PlameGame

News and events revolving around the ousting of CIA agent Valerie Plame.

Friday, October 14, 2005

Rove Testifies Again in CIA Leak Probe - Yahoo! News

By PETE YOST, Associated Press Writer


Karl Rove testified for the fourth time Friday before the grand jury in the CIA leak probe, following public disclosure of his conversations with two reporters about the identity of a covert officer at the spy agency.

The White House aide spent about four and a half hours inside the federal courthouse, and left without commenting to reporters. It was likely Rove's final chance to convince grand jurors he did nothing criminal in the leak case.

Prosecutors have warned Rove, architect of President Bush's 2004 re-election campaign, that there is no guarantee he will not be indicted. The grand jury's term is due to expire Oct. 28.

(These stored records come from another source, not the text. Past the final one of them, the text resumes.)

microRNA set: TGFBR1
Species: Homo sapiens
Database: miEAA, NPInter mature

microRNAs (59):
- hsa-miR-1183
- hsa-miR-124-3p
- hsa-miR-1258
- hsa-miR-128-3p
- hsa-miR-1283
- hsa-miR-133a-3p
- hsa-miR-133b
- hsa-miR-138-2-3p
- hsa-miR-142-3p
- hsa-miR-1912-3p
- hsa-miR-20b-3p
- hsa-miR-2110
- hsa-miR-2115-3p
- hsa-miR-216a-3p
- hsa-miR-224-3p
- hsa-miR-27a-3p
- hsa-miR-27b-3p
- hsa-miR-302a-3p
- hsa-miR-302c-3p
- hsa-miR-3117-3p
- hsa-miR-3148
- hsa-miR-3152-3p
- hsa-miR-3155a
- hsa-miR-3163
- hsa-miR-3167
- hsa-miR-331-3p
- hsa-miR-338-3p
- hsa-miR-339-3p
- hsa-miR-33a-3p
- hsa-miR-33b-3p
- hsa-miR-3681-3p
- hsa-miR-378a-3p
- hsa-miR-378b
- hsa-miR-378c
- hsa-miR-380-3p
- hsa-miR-409-3p
- hsa-miR-410-3p
- hsa-miR-422a
- hsa-miR-424-3p
- hsa-miR-4252
- hsa-miR-4280
- hsa-miR-4307
- hsa-miR-4308
- hsa-miR-484
- hsa-miR-488-3p
- hsa-miR-507
- hsa-miR-545-3p
- hsa-miR-548d-3p
- hsa-miR-548x-3p
- hsa-miR-549a-3p
- hsa-miR-557
- hsa-miR-577
- hsa-miR-586
- hsa-miR-622
- hsa-miR-629-3p
- hsa-miR-874-3p
- hsa-miR-876-3p
- hsa-miR-922
- hsa-miR-96-3p
GNF-PF-107
Homo sapiens, DGIdb

Targets (7):
- BAZ2B (bromodomain adjacent to zinc finger domain 2B): DTC
- EHMT2 (euchromatic histone lysine methyltransferase 2): DTC
- GMNN (geminin DNA replication inhibitor): DTC
- KDM4A (lysine demethylase 4A): DTC
- L3MBTL1 (L3MBTL histone methyl-lysine binding protein 1): DTC
- MITF (melanocyte inducing transcription factor): DTC
- NFE2L2 (NFE2 like bZIP transcription factor 2): DTC
Disease: type 1 diabetes mellitus 5
Species: Rattus norvegicus
Database: Rat Genome Database disease ontology annotations
Description: A type 1 diabetes mellitus that has material basis in mutation of the SUMO4 gene on chromosome 6q25.1.
Identifier: DOID:0110744
Synonyms: IDDM5; insulin-dependent diabetes mellitus 5; T1D5
Parent terms: is a type 1 diabetes mellitus
Evidence codes: ISO sequence orthology

Genes annotated directly (1):
- LOC120095693 (small ubiquitin-related modifier 2-like): ISO from CTD; ISO from OMIM
- KDM6A: Kabuki syndrome (ORPHA:2322, very frequent); Kabuki syndrome 2 (OMIM:300867, 1/3); Kabuki syndrome 1 (OMIM:147920, 22/30)
- MEIS2: cardiac malformation, cleft lip/palate, microcephaly, and digital anomalies (OMIM:600987, 1/1)
- SPECC1L: SPECC1L-related hypertelorism syndrome (ORPHA:1519, very frequent); Teebi hypertelorism syndrome 1 (OMIM:145420)
- KIAA0753: Isolated Joubert syndrome (ORPHA:475, occasional); Orofaciodigital syndrome type 6 (ORPHA:2754, occasional)
- KDM1A: palatal anomalies-widely spaced teeth-facial dysmorphism-developmental delay syndrome (OMIM:616728)
- RAD21: Cornelia de Lange syndrome 4 (OMIM:614701, 1/2); Cornelia de Lange syndrome (ORPHA:199, very frequent)
- FAM149B1: Joubert syndrome 36 (OMIM:618763, 1/4); Orofaciodigital syndrome type 6 (ORPHA:2754, occasional)
- KIFBP (kinesin family binding protein): Goldberg-Shprintzen syndrome (OMIM:609460)
- PGAP2: Hyperphosphatasia-intellectual disability syndrome (ORPHA:247262, occasional)
- KATNIP: Isolated Joubert syndrome (ORPHA:475, occasional)
- CAMK2G: intellectual developmental disorder 59 (OMIM:618522, 1/1)
- NAV3: neurodevelopmental disorder with poor or absent speech, dysmorphic facies, and behavioral abnormalities (OMIM:621182, 1/1)
- CTCF: CTCF-related neurodevelopmental disorder (OMIM:615502, 3/46); CTCF-related neurodevelopmental disorder (ORPHA:363611, occasional)
- CEP290: Joubert syndrome with oculorenal defect (ORPHA:2318, occasional)
- NAA80: auroneurodental syndrome (OMIM:620830, 2/2)
- ACTG1: Baraitser-winter syndrome 2 (OMIM:614583, 7/7); Baraitser-Winter cerebrofrontofacial syndrome (ORPHA:2995, very frequent)
- NSD2 (nuclear receptor binding SET domain protein 2): Wolf-Hirschhorn syndrome (ORPHA:280, very frequent); Wolf-Hirschhorn syndrome (OMIM:194190, frequent); Rauch-Steindl syndrome (OMIM:619695, 2/3)
- CLP1: pontocerebellar hypoplasia type 10 (OMIM:615803, 2/2); Pontocerebellar hypoplasia type 10 (ORPHA:411493, frequent)
- ZEB2: Mowat-Wilson syndrome due to a ZEB2 point mutation (ORPHA:261552, very rare)
- C12orf57: temtamy syndrome (OMIM:218340)
- ZSWIM6: neurodevelopmental disorder with movement abnormalities, abnormal gait, and autistic features (OMIM:617865)
- PRR12: neuroocular syndrome 1 (OMIM:619539, 1/3)
- ZFX: intellectual developmental disorder, X-linked, syndromic 37 (OMIM:301118, 1/18)
- VPS35L: Ritscher-Schinzel syndrome 3 (OMIM:619135, 2/2)
- PGAP1: intellectual disability, autosomal recessive 42 (OMIM:615802, 1/1)
- PIGL: Hyperphosphatasia-intellectual disability syndrome (ORPHA:247262, occasional); CHIME syndrome (OMIM:280000, 1/2)
- SEMA3E: CHARGE syndrome (ORPHA:138, occasional)
- FGFR1: Non-syndromic metopic craniosynostosis (ORPHA:3366, frequent)
- TOPORS: Orofaciodigital syndrome type 6 (ORPHA:2754, occasional)
- MN1: CEBALID syndrome (OMIM:618774, 2/3)
- PIGO: Hyperphosphatasia-intellectual disability syndrome (ORPHA:247262, occasional)
- TMEM94: intellectual developmental disorder with cardiac defects and dysmorphic facies (OMIM:618316, 10/10)
- CHD8: 14q11.2 microduplication syndrome (ORPHA:261229, occasional)
- STRADA: Polyhydramnios-megalencephaly-symptomatic epilepsy syndrome (ORPHA:500533, occasional)
- MAU2: Cornelia de Lange syndrome (ORPHA:199, very frequent); Cornelia de Lange syndrome 7 (OMIM:621570, 9/20)
- SZT2: developmental and epileptic encephalopathy, 18 (OMIM:615476)
- ANKRD11: 16q24.3 microdeletion syndrome (ORPHA:261250, occasional)
- PIBF1: Isolated Joubert syndrome (ORPHA:475, occasional)
- AHI1: Joubert syndrome with ocular anomaly (ORPHA:220493, occasional); Isolated Joubert syndrome (ORPHA:475, occasional); Joubert syndrome 3 (OMIM:608629)
- SV2A: developmental and epileptic encephalopathy 113 (OMIM:620772, 1/2)
- H4C9: Tessadori-Van Haaften neurodevelopmental syndrome 4 (OMIM:619951, 1/3)
- IFT74: Isolated Joubert syndrome (ORPHA:475, occasional)
- RAP1GDS1: Alfadhel syndrome (OMIM:620655, 3/3)
- TMCO1: craniofacial dysmorphism, skeletal anomalies, and impaired intellectual development 1 (OMIM:213980, 11/11)
- NECTIN1: Cleft lip/palate-ectodermal dysplasia syndrome (ORPHA:3253, frequent)
- MADD: neurodevelopmental disorder with dysmorphic facies, impaired speech, and hypotonia (OMIM:619005, 2/9)
- HDAC4: 2q37 microdeletion syndrome (ORPHA:1001, frequent); 2q37 microdeletion syndrome (OMIM:600430)
- JKAMP: neurodevelopmental disorder with seizures and impaired intellectual and language development (OMIM:621533, 2/2)
- PIGG: Wolf-Hirschhorn syndrome (ORPHA:280, very frequent)
- CTU2: microcephaly, facial dysmorphism, renal agenesis, and ambiguous genitalia syndrome (OMIM:618142)
- MBD5: 2q23.1 microdeletion syndrome (ORPHA:228402, frequent); intellectual developmental disorder, autosomal dominant 1 (OMIM:156200)
- MESD: osteogenesis imperfecta, type 20 (OMIM:618644, 2/5)
- TMEM216: Joubert syndrome with oculorenal defect (ORPHA:2318, occasional); Orofaciodigital syndrome type 6 (ORPHA:2754, occasional)
- CSNK2A1: Okur-Chung neurodevelopmental syndrome (OMIM:617062, 2/5)
- ATXN7L3: Harel-Tora neurodevelopmental syndrome (OMIM:621377, 3/9)
- SLC45A1 (solute carrier family 45 member 1): intellectual developmental disorder with neuropsychiatric features (OMIM:617532)
- RAC1: intellectual developmental disorder, autosomal dominant 48 (OMIM:617751); Microcephaly-corpus callosum and cerebellar vermis hypoplasia-facial dysmorphism-intellectual disability syndrome (ORPHA:500159, occasional)
- NFIX: Marshall-Smith syndrome (OMIM:602535, 1/2)
- TRRAP: developmental delay with or without dysmorphic facies and autism (OMIM:618454)
- INPP5E: Joubert syndrome with ocular anomaly (ORPHA:220493, occasional); Isolated Joubert syndrome (ORPHA:475, occasional); Joubert syndrome 1 (OMIM:213300); 1 more
- POGZ: intellectual disability-microcephaly-strabismus-behavioral abnormalities syndrome (OMIM:616364, 10/21)
- ERI1: Hoxha-Aliu syndrome (OMIM:620662, 1/1)
- TWIST2: Focal facial dermal dysplasia type III (ORPHA:1807, frequent)
- TOP2B: B-cell immunodeficiency, distal limb anomalies, and urogenital malformations (OMIM:609296, 3/3)
- BORCS8: neurodegeneration, infantile-onset, with optic atrophy and brain abnormalities (OMIM:620987, 4/4)
- AUTS2: Autism spectrum disorder due to AUTS2 deficiency (ORPHA:352490, frequent); autism spectrum disorder due to AUTS2 deficiency (OMIM:615834, 9/23)
- PACS1: Schuurs-Hoeijmakers syndrome (OMIM:615009); Schuurs-Hoeijmakers syndrome (ORPHA:329224, frequent)
- TMEM138: Joubert syndrome with oculorenal defect (ORPHA:2318, occasional)
- CDC42: Takenouchi-Kosaki syndrome (OMIM:616737, 2/2); Takenouchi-Kosaki syndrome (ORPHA:487796, occasional)
- TOGARAM1: Isolated Joubert syndrome (ORPHA:475, occasional)
- AFF4: Cognitive impairment-coarse facies-heart defects-obesity-pulmonary involvement-short stature-skeletal dysplasia syndrome (ORPHA:444077, very frequent)
- EHMT1: Kleefstra syndrome due to 9q34 microdeletion (ORPHA:96147, very frequent)
- DDX6: intellectual developmental disorder with impaired language and dysmorphic facies (OMIM:618653, 2/4)
- RPGRIP1L: Joubert syndrome with renal defect (ORPHA:220497, occasional); Joubert syndrome with hepatic defect (ORPHA:1454, occasional)
- TAF4: intellectual developmental disorder, autosomal dominant 73 (OMIM:620450, 5/5)
- COLEC11: 3MC syndrome 2 (OMIM:265050, 10/10); 3MC syndrome (ORPHA:293843, very frequent)
- TGDS: Pierre-Robin sequence-Manzke dysostosis-clinodactyly of the index finger syndrome (ORPHA:1388, frequent)
- SHMT2: neurodevelopmental disorder with cardiomyopathy, spasticity, and brain abnormalities (OMIM:619121, 3/5)
- BCOR: Oculofaciocardiodental syndrome (ORPHA:2712, occasional)
- SMARCA2: blepharophimosis-impaired intellectual development syndrome (OMIM:619293, 10/14); Nicolaides-Baraitser syndrome (ORPHA:3051, frequent)
- CHSY1: temtamy preaxial brachydactyly syndrome (OMIM:605282)
- PPP2R3C (protein phosphatase 2 regulatory subunit B''gamma): gonadal dysgenesis, dysmorphic facies, retinal dystrophy, and myopathy (OMIM:618419, 4/4)
- MAN2B1: Alpha-mannosidosis, infantile form (ORPHA:309282, occasional)
- CYFIP2: developmental and epileptic encephalopathy, 65 (OMIM:618008, 2/4)
- CTBP1: Wolf-Hirschhorn syndrome (ORPHA:280, very frequent); Wolf-Hirschhorn syndrome (OMIM:194190, frequent)
- TCP1: intellectual developmental disorder with polymicrogyria and seizures (OMIM:621021, 1/1)
- SOX11: intellectual developmental disorder with microcephaly and with or without ocular malformations or hypogonadotropic hypogonadism (OMIM:615866, 1/2)
- CASK: X-linked intellectual disability, Najm type (ORPHA:163937, frequent)
- PDE6D: Isolated Joubert syndrome (ORPHA:475, occasional); Orofaciodigital syndrome type 6 (ORPHA:2754, occasional)
- TAF6: Alazami-Yuan syndrome (OMIM:617126, 1/4)
- KMT2A: Wiedemann-Steiner syndrome (OMIM:605130, 4/6)
- CHD7: CHARGE syndrome (ORPHA:138, occasional)
- CC2D2A (coiled-coil and C2 domain containing 2A): Joubert syndrome with oculorenal defect (ORPHA:2318, occasional); Joubert syndrome with hepatic defect (ORPHA:1454, occasional)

The White House has shifted from categorical denials two years ago that Rove or Vice President Dick Cheney's chief of staff, I. Lewis "Scooter" Libby, were involved in the leak of a covert CIA officer's identity to "no comment" today.

Press secretary Scott McClellan on Friday rejected suggestions that the investigation of two key players was distracting the White House.

"We're aware of all those things," he said. "But we've got a lot of work to do and that's where we're focused."

Rove walked into the grand jury area with Special Counsel Patrick Fitzgerald before 9 a.m. Friday and walked out a couple of minutes after the prosecutor in the afternoon.

The spotlight in Fitzgerald's investigation recently has fallen on Libby, who was the focus of prosecutors' questions in two grand jury appearances by New York Times reporter Judith Miller. She detailed her conversations with the vice president's top aide about the covert CIA officer, Valerie Plame, and her husband, Bush administration critic Joseph Wilson.

Fitzgerald has a variety of options as he weighs whether anyone broke a law that bars the intentional unmasking of a covert CIA officer. Defense lawyers increasingly are concerned Fitzgerald might pursue other charges such as false statements, obstruction of justice or mishandling of classified information.

For the White House in 2004, the good news about Fitzgerald's probe was that it didn't become an issue during the presidential election year. Witnesses underwent questioning, including Bush and Cheney, White House records were turned over to the grand jury and the administration pledged full cooperation. The president promised to fire any leakers.

Rove, a Texas political consultant who rose through the ranks of Republican politics with the late GOP adviser Lee Atwater, was the architect of Bush's successful drive to re-election. Libby was at Cheney's side during the campaign.

"They are good individuals," McClellan said of Rove and Libby on Oct. 7, 2003. "They are important members of our White House team. And that's why I spoke with them, so that I could come back to you and say that they were not involved. I had no doubt with that in the beginning, but I like to check my information to make sure it's accurate before I report back to you, and that's exactly what I did."

The power to create even more trouble for the administration or wrap up the investigation and return to Chicago, where he is U.S. attorney, lies with Fitzgerald. An experienced prosecutor with a Republican pedigree, Fitzgerald has a reputation for being willing to take on politicians of either political party in corruption probes. Currently, Fitzgerald's office is prosecuting a former Republican governor of Illinois.

The revelations flowing out of Fitzgerald's CIA leak investigation so far offer a public snapshot of Washington at work: A White House with its credibility on the line tries to deal with a political problem by talking confidentially to reporters.

In this instance, the political problem was Wilson and his statements that the administration had twisted prewar intelligence on Iraq. The criticism came as the U.S. military engaged in a fruitless search for weapons of mass destruction in Iraq. The existence of such weapons was the primary reason the administration gave to justify going to war.

Eight days after Wilson made his allegations, columnist Robert Novak identified Wilson's wife as a CIA operative, saying she had suggested her husband for a mission to Africa for the agency.

The trip led subsequently to Wilson's conclusion that the administration had manipulated intelligence to exaggerate the Iraqi threat.

Novak said his sources were two senior administration officials. Rove spoke to Novak about Wilson's wife and is apparently one of Novak's sources. The other is still a public mystery. Novak is believed to have cooperated with Fitzgerald's investigation, though he has declined to comment on the matter.

The White House denials of Rove's and Libby's involvement collapsed three months ago, when Time magazine reporter Matt Cooper testified that Rove had been one of his sources for a story that identified Wilson's wife. Libby was another of Cooper's sources for the story, which asked the question, "Has the Bush administration declared war on a former ambassador?"